Hopefully, this was a fun and quick look at the AmpereOne A192-32X CPU, the LGA5964 socket, and how cooling works on these CPUs. Stay tuned for our full review.

Supplement on Substack

Since we often get requests when we take chip photographs, we have high-resolution images for the chip shots you see here (and more) available to our paid Substack subscribers.

5 COMMENTS

  1. A lack of SVE is a bit disappointing. Even at VLEN=128 it would be really quite nice to work compared to NEON thanks. Amper Altra was Neoverse-N1, AmperOne is supposedly a custom core from scratch, so maybe they didn’t want to complicate things too much. (Also SVE can be memory bandwidth intensive, so with so many cores, and only 8 memory channels, it would not scale fully in many workloads, but still there are advantages to have it than note, so I hope next iteration will have SVE).

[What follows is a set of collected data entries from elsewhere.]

[Proline biosynthesis, glutamate => proline (module M00015, complete in this genome)]
Step 1: L-Glutamate => L-Glutamyl 5-phosphate. ATP + L-Glutamate <=> ADP + L-Glutamyl 5-phosphate (R00239, EC 2.7.2.11). Catalysed by glutamate 5-kinase: DK43_06315.
Step 2: L-Glutamyl 5-phosphate => L-Glutamate 5-semialdehyde. L-Glutamate 5-semialdehyde + Orthophosphate + NADP+ <=> L-Glutamyl 5-phosphate + NADPH + H+ (R03313, EC 1.2.1.41). Catalysed by glutamate-5-semialdehyde dehydrogenase: DK43_06310.
Step 3: L-Glutamate 5-semialdehyde => (S)-1-Pyrroline-5-carboxylate. L-Glutamate 5-semialdehyde <=> (S)-1-Pyrroline-5-carboxylate + H2O (R03314). Non-enzymatic.
Step 4: (S)-1-Pyrroline-5-carboxylate => L-Proline. L-Proline + NADP+ <=> (S)-1-Pyrroline-5-carboxylate + NADPH + H+ (R01251, EC 1.5.1.2). Catalysed by pyrroline-5-carboxylate reductase: DK43_06305.

[Cysteine biosynthesis, serine => cysteine (module M00021, complete in this genome)]
Step 1: L-Serine => O-Acetyl-L-serine. L-Serine + Acetyl-CoA <=> O-Acetyl-L-serine + CoA (R00586, EC 2.3.1.30). Catalysed by serine O-acetyltransferase: DK43_00855, DK43_01940.
Step 2: O-Acetyl-L-serine + Hydrogen sulfide => L-Cysteine. O-Acetyl-L-serine + Hydrogen sulfide <=> L-Cysteine + Acetate (R00897, EC 2.5.1.47). Catalysed by cysteine synthase: DK43_08085.

[Lysine biosynthesis, acetyl-DAP pathway, aspartate => lysine (module M00525, partly present)]
Step 1: L-Aspartate => 4-Phospho-L-aspartate. Reaction R00480 (DK43_08765), as in step 1 of module M00017.
Step 2: 4-Phospho-L-aspartate => L-Aspartate 4-semialdehyde. Reaction R02291 (DK43_04650), as in step 2 of module M00017.
Step 3: L-Aspartate 4-semialdehyde => (2S,4S)-4-Hydroxy-2,3,4,5-tetrahydrodipicolinate. L-Aspartate 4-semialdehyde + Pyruvate <=> (2S,4S)-4-Hydroxy-2,3,4,5-tetrahydrodipicolinate + H2O (R10147, EC 4.3.3.7). Catalysed by 4-hydroxy-tetrahydrodipicolinate synthase: DK43_04655.
Step 4: (2S,4S)-4-Hydroxy-2,3,4,5-tetrahydrodipicolinate => 2,3,4,5-Tetrahydrodipicolinate. 2,3,4,5-Tetrahydrodipicolinate + NAD+ + H2O <=> (2S,4S)-4-Hydroxy-2,3,4,5-tetrahydrodipicolinate + NADH + H+ (R04198, EC 1.17.1.8). Catalysed by 4-hydroxy-tetrahydrodipicolinate reductase: DK43_04270. Alternatively: 2,3,4,5-Tetrahydrodipicolinate + NADP+ + H2O <=> (2S,4S)-4-Hydroxy-2,3,4,5-tetrahydrodipicolinate + NADPH + H+ (R04199, EC 1.17.1.8). Catalysed by 4-hydroxy-tetrahydrodipicolinate reductase: DK43_04270.
Step 5: 2,3,4,5-Tetrahydrodipicolinate => N-Acetyl-L-2-amino-6-oxopimelate. Reaction R04364. No gene of this genome is placed on this step.
Step 6: N-Acetyl-L-2-amino-6-oxopimelate => N6-Acetyl-LL-2,6-diaminoheptanedioate. N6-Acetyl-LL-2,6-diaminoheptanedioate + 2-Oxoglutarate <=> N-Acetyl-L-2-amino-6-oxopimelate + L-Glutamate (R04467, EC 2.6.1.-). Catalysed by aminotransferase: DK43_09960.
Step 7: N6-Acetyl-LL-2,6-diaminoheptanedioate => LL-2,6-Diaminoheptanedioate. N6-Acetyl-LL-2,6-diaminoheptanedioate + H2O <=> Acetate + LL-2,6-Diaminoheptanedioate (R02733, EC 3.5.1.47). Catalysed by N-acetyldiaminopimelate deacetylase: DK43_09215.
Step 8: LL-2,6-Diaminoheptanedioate => meso-2,6-Diaminoheptanedioate. Reaction R02735. No gene of this genome is placed on this step.
Step 9: meso-2,6-Diaminoheptanedioate => L-Lysine. meso-2,6-Diaminoheptanedioate <=> L-Lysine + CO2 (R00451, EC 4.1.1.20). Catalysed by diaminopimelate decarboxylase: DK43_02820.

[Lysine biosynthesis, succinyl-DAP pathway, aspartate => lysine (module M00016, partly present)]
Step 1: L-Aspartate => 4-Phospho-L-aspartate. Reaction R00480 (DK43_08765), as in step 1 of module M00017.
Step 2: 4-Phospho-L-aspartate => L-Aspartate 4-semialdehyde. Reaction R02291 (DK43_04650), as in step 2 of module M00017.
Step 3: L-Aspartate 4-semialdehyde => (2S,4S)-4-Hydroxy-2,3,4,5-tetrahydrodipicolinate. Reaction R10147 (DK43_04655), as in step 3 of module M00525.
Step 4: (2S,4S)-4-Hydroxy-2,3,4,5-tetrahydrodipicolinate => 2,3,4,5-Tetrahydrodipicolinate. Reaction R04198 (DK43_04270), as in step 4 of module M00525. Alternatively: Reaction R04199 (DK43_04270), as in step 4 of module M00525.
Step 5: 2,3,4,5-Tetrahydrodipicolinate => N-Succinyl-2-L-amino-6-oxoheptanedioate. Succinyl-CoA + 2,3,4,5-Tetrahydrodipicolinate + H2O <=> CoA + N-Succinyl-2-L-amino-6-oxoheptanedioate (R04365, EC 2.3.1.117). Catalysed by 2,3,4,5-tetrahydropyridine-2,6-dicarboxylate N-succinyltransferase: DK43_09220.
Step 6: N-Succinyl-2-L-amino-6-oxoheptanedioate => N-Succinyl-LL-2,6-diaminoheptanedioate. Reaction R04475. No gene of this genome is placed on this step.
Step 7: N-Succinyl-LL-2,6-diaminoheptanedioate => LL-2,6-Diaminoheptanedioate. N-Succinyl-LL-2,6-diaminoheptanedioate + H2O <=> Succinate + LL-2,6-Diaminoheptanedioate (R02734, EC 3.5.1.18). Catalysed by succinyl-diaminopimelate desuccinylase: DK43_02485.
Step 8: LL-2,6-Diaminoheptanedioate => meso-2,6-Diaminoheptanedioate. Reaction R02735. No gene of this genome is placed on this step.
Step 9: meso-2,6-Diaminoheptanedioate => L-Lysine. Reaction R00451 (DK43_02820), as in step 9 of module M00525.

[Cysteine biosynthesis, methionine => cysteine (module M00609, partly present)]
Step 1: L-Methionine => S-Adenosyl-L-methionine. Orthophosphate + Diphosphate + S-Adenosyl-L-methionine <=> ATP + L-Methionine + H2O (R00177, EC 2.5.1.6). Catalysed by S-adenosylmethionine synthetase: DK43_04890, DK43_05880.
Step 2: S-Adenosyl-L-methionine => S-Adenosyl-L-homocysteine. Reaction R10404. No gene of this genome is placed on this step.
Step 3: S-Adenosyl-L-homocysteine => S-Ribosyl-L-homocysteine. S-Adenosyl-L-homocysteine + H2O <=> S-Ribosyl-L-homocysteine + Adenine (R00194, EC 3.2.2.9). Catalysed by adenosylhomocysteine nucleosidase: DK43_07510.
Step 4: S-Ribosyl-L-homocysteine => L-Homocysteine. S-Ribosyl-L-homocysteine <=> (S)-4,5-Dihydroxypentane-2,3-dione + L-Homocysteine (R01291, EC 4.4.1.21). Catalysed by S-ribosylhomocysteine lyase: DK43_08230.
Step 5: L-Homocysteine => L-Cystathionine. Reaction R10305. No gene of this genome is placed on this step.
Step 6: L-Cystathionine => L-Cysteine. Reaction R01001. No gene of this genome is placed on this step.

[Phenylalanine biosynthesis, chorismate => phenylpyruvate => phenylalanine (module M00024, partly present)]
Step 1: Chorismate <=> Prephenate (R01715, EC 5.4.99.5). Catalysed by chorismate mutase: DK43_06280.
Step 2: Prephenate => Phenylpyruvate. Prephenate <=> Phenylpyruvate + H2O + CO2 (R01373, EC 4.2.1.51). Catalysed by prephenate dehydratase: DK43_03665.
Step 3: Phenylpyruvate => L-Phenylalanine. Reaction R00694. No gene of this genome is placed on this step.

[Formaldehyde assimilation, ribulose monophosphate pathway (module M00345, partly present)]
Step 1: D-Ribulose 5-phosphate + Formaldehyde <=> D-arabino-Hex-3-ulose 6-phosphate. Reaction R05338. No gene of this genome is placed on this step.
Step 2: D-arabino-Hex-3-ulose 6-phosphate <=> D-Fructose 6-phosphate. Reaction R05339. No gene of this genome is placed on this step.
Step 3: D-Fructose 6-phosphate <=> D-Fructose 1,6-bisphosphate. ATP + D-Fructose 6-phosphate <=> ADP + D-Fructose 1,6-bisphosphate (R00756, EC 2.7.1.11). Catalysed by 6-phosphofructokinase 1: DK43_04410.
Step 4: D-Fructose 1,6-bisphosphate <=> D-Glyceraldehyde 3-phosphate. D-Fructose 1,6-bisphosphate <=> Glycerone phosphate + D-Glyceraldehyde 3-phosphate (R01068, EC 4.1.2.13). Catalysed by fructose-bisphosphate aldolase, class II: DK43_08445.
One subsystem of filtered-Reactions.tbl (DriesClose/Validation-PaRMMoSaHN), a genome-scale metabolic model of an organism or community that the file does not name: 20 reactions and 2 genes.

1. UDPglucuronate beta-D-glucuronosyltransferase(acceptor-unspecific), EC 2.4.1.17
   UDPglucuronate + Estrone <=> UDP + Estrone glucuronide  (cytosol)
   Genes: EGBHEG_21365 or EGBHEG_25485
   KEGG R02358; MetaNetX MNXR107460

2. UDPglucuronate beta-D-glucuronosyltransferase(acceptor-unspecific), EC 2.4.1.17
   2 H+ + 2 UDPglucuronate + Bilirubin => 2 UDP + Bilirubin-bisglucuronoside  (cytosol)
   Genes: EGBHEG_21365 or EGBHEG_25485
   MetaNetX MNXR107483

3. UDPglucuronate beta-D-glucuronosyltransferase(acceptor-unspecific), EC 2.4.1.17
   UDPglucuronate + Androsterone <=> UDP + Androsterone glucuronide  (cytosol)
   Genes: EGBHEG_21365 or EGBHEG_25485
   KEGG R02478; MetaNetX MNXR107535

4. 17beta-hydroxysteroid UDP-glucuronosyltransferase, EC 2.4.1.17
   UDPglucuronate + Testosterone <=> UDP + Testosterone glucuronide  (cytosol)
   Genes: EGBHEG_21365 or EGBHEG_25485
   KEGG R02502; MetaNetX MNXR107547

5. rxn02078, EC 2.4.1.17
   H+ + UDPglucuronate + Tretin M => UDP + Retinoyl glucuronide  (cytosol)
   Genes: EGBHEG_21365 or EGBHEG_25485
   KEGG R02902; MetaNetX MNXR107814

6. UDPglucuronate beta-D-glucuronosyltransferase(acceptor-unspecific), EC 2.4.1.17
   UDPglucuronate + Estradiol <=> UDP + Estradiol-17beta 3-glucuronide  (cytosol)
   Genes: EGBHEG_21365 or EGBHEG_25485
   KEGG R03091; MetaNetX MNXR107942

7. UDPglucuronate beta-D-glucuronosyltransferase(acceptor-unspecific), EC 2.4.1.17
   UDPglucuronate + Etiocholan-3alpha-ol-17-one <=> UDP + Etiocholan-3alpha-ol-17-one 3-glucuronide  (cytosol)
   Genes: EGBHEG_21365 or EGBHEG_25485
   KEGG R04352; MetaNetX MNXR108834

8. UDPglucuronate beta-D-glucuronosyltransferase(acceptor-unspecific), EC 2.4.1.17
   UDPglucuronate + 2-Methoxyestrone <=> UDP + 2-Methoxyestrone 3-glucuronide  (cytosol)
   Genes: EGBHEG_21365 or EGBHEG_25485
   KEGG R04353; MetaNetX MNXR108835

9. UDPglucuronate beta-D-glucuronosyltransferase(acceptor-unspecific), EC 2.4.1.17
   UDPglucuronate + 2-Methoxyestradiol-17beta <=> UDP + 2-Methoxy-estradiol-17beta 3-glucuronide  (cytosol)
   Genes: EGBHEG_21365 or EGBHEG_25485
   KEGG R04354; MetaNetX MNXR108836

10. UDPglucuronate beta-D-glucuronosyltransferase(acceptor-unspecific), EC 2.4.1.17
   UDPglucuronate + Estriol <=> UDP + 16-Glucuronide-estriol  (cytosol)
   Genes: EGBHEG_21365 or EGBHEG_25485
   KEGG R04683; MetaNetX MNXR109043

11. UDP-glucuronate beta-D-glucuronosyltransferase, EC 2.4.1.17
   UDPglucuronate + Trichloroethanol <=> UDP + Urochloralic acid  (cytosol)
   Genes: EGBHEG_21365 or EGBHEG_25485
   KEGG R07106; MetaNetX MNXR110814

12. rxn11787, EC 2.4.1.17
   UDPglucuronate + SN-38 <=> UDP + SN-38G  (cytosol)
   Genes: EGBHEG_21365 or EGBHEG_25485
   KEGG R08259; MetaNetX MNXR111814

13. rxn11789, EC 2.4.1.17
   UDPglucuronate + Codeine <=> UDP + Codeine-6-glucuronide  (cytosol)
   Genes: EGBHEG_21365 or EGBHEG_25485
   KEGG R08261; MetaNetX MNXR111816

14. rxn11790, EC 2.4.1.17
   UDPglucuronate + Morphine <=> UDP + Morphine-3-glucuronide  (cytosol)
   Genes: EGBHEG_21365 or EGBHEG_25485
   KEGG R08262; MetaNetX MNXR111817

15. rxn11791, EC 2.4.1.17
   UDPglucuronate + Morphine <=> UDP + Morphine-6-glucuronide  (cytosol)
   Genes: EGBHEG_21365 or EGBHEG_25485
   KEGG R08263; MetaNetX MNXR111818

16. UDPglucuronate beta-D-glucuronosyltransferase (acceptor-unspecific), EC 2.4.1.17
   UDPglucuronate + ROH <=> UDP + Glucuronide  (cytosol)
   Genes: EGBHEG_21365 or EGBHEG_25485
   KEGG R01383; MetaNetX MNXR106962

17. UDP-glucuronate glucuronohydrolase, EC 2.4.1.17
   H2O + UDPglucuronate => UDP + Glucuronate  (cytosol)
   Genes: EGBHEG_21365 or EGBHEG_25485
   KEGG R08615; MetaNetX MNXR105069

18. UDP-glucuronate glucuronohydrolase, EC 2.4.1.17
   H2O + UDPglucuronate => UDP + beta-D-Glucuronic acid  (cytosol)
   Genes: EGBHEG_21365 or EGBHEG_25485

19. R09426, EC 2.4.1.17
   UDPglucuronate + 4-(Methylnitrosamino)-1-(3-pyridyl)-1-butanol <=> UDP + 4-(Methylnitrosamino)-1-(3-pyridyl)-1-butanol glucuronide  (cytosol)
   Genes: EGBHEG_21365 or EGBHEG_25485

20. R09427, EC 2.4.1.17
   H+ + UDPglucuronate + 4-(Methylnitrosamino)-1-(3-pyridyl)-1-butanol <=> UDP + NNAL-N-glucuronide  (cytosol)
   Genes: EGBHEG_21365 or EGBHEG_25485

Genes: EGBHEG_21365, EGBHEG_25485

Subsystem: heme degradation I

    Other than that pretty interesting.

  2. Direct die cooling and a multi-level (I assume) vapor chamber heatsink? That’s not going to be cheap to manufacture. An interesting design nonetheless.

  3. Kyle wrote “Direct die cooling and a multi-level (I assume) vapor chamber heatsink? That’s not going to be cheap to manufacture.”

    Could those heatsinks be more expensive than water cooling?

    Somehow the exposed die reminds me of the Pentium III Coppermine and Athlon Thunderbird processors except bigger. My recollection is the Pentium and Athlon also did not support SVE and similarly were a little short on memory bandwidth.

  4. “This is Ampere AmpereOne A192-32X a 192 Core Arm Server CPU” is difficult to parse, gramatically incorrect, and AI generated?
    How about: “The Ampere AmpereOne A192-32X: a 192 Core Arm Server CPU”?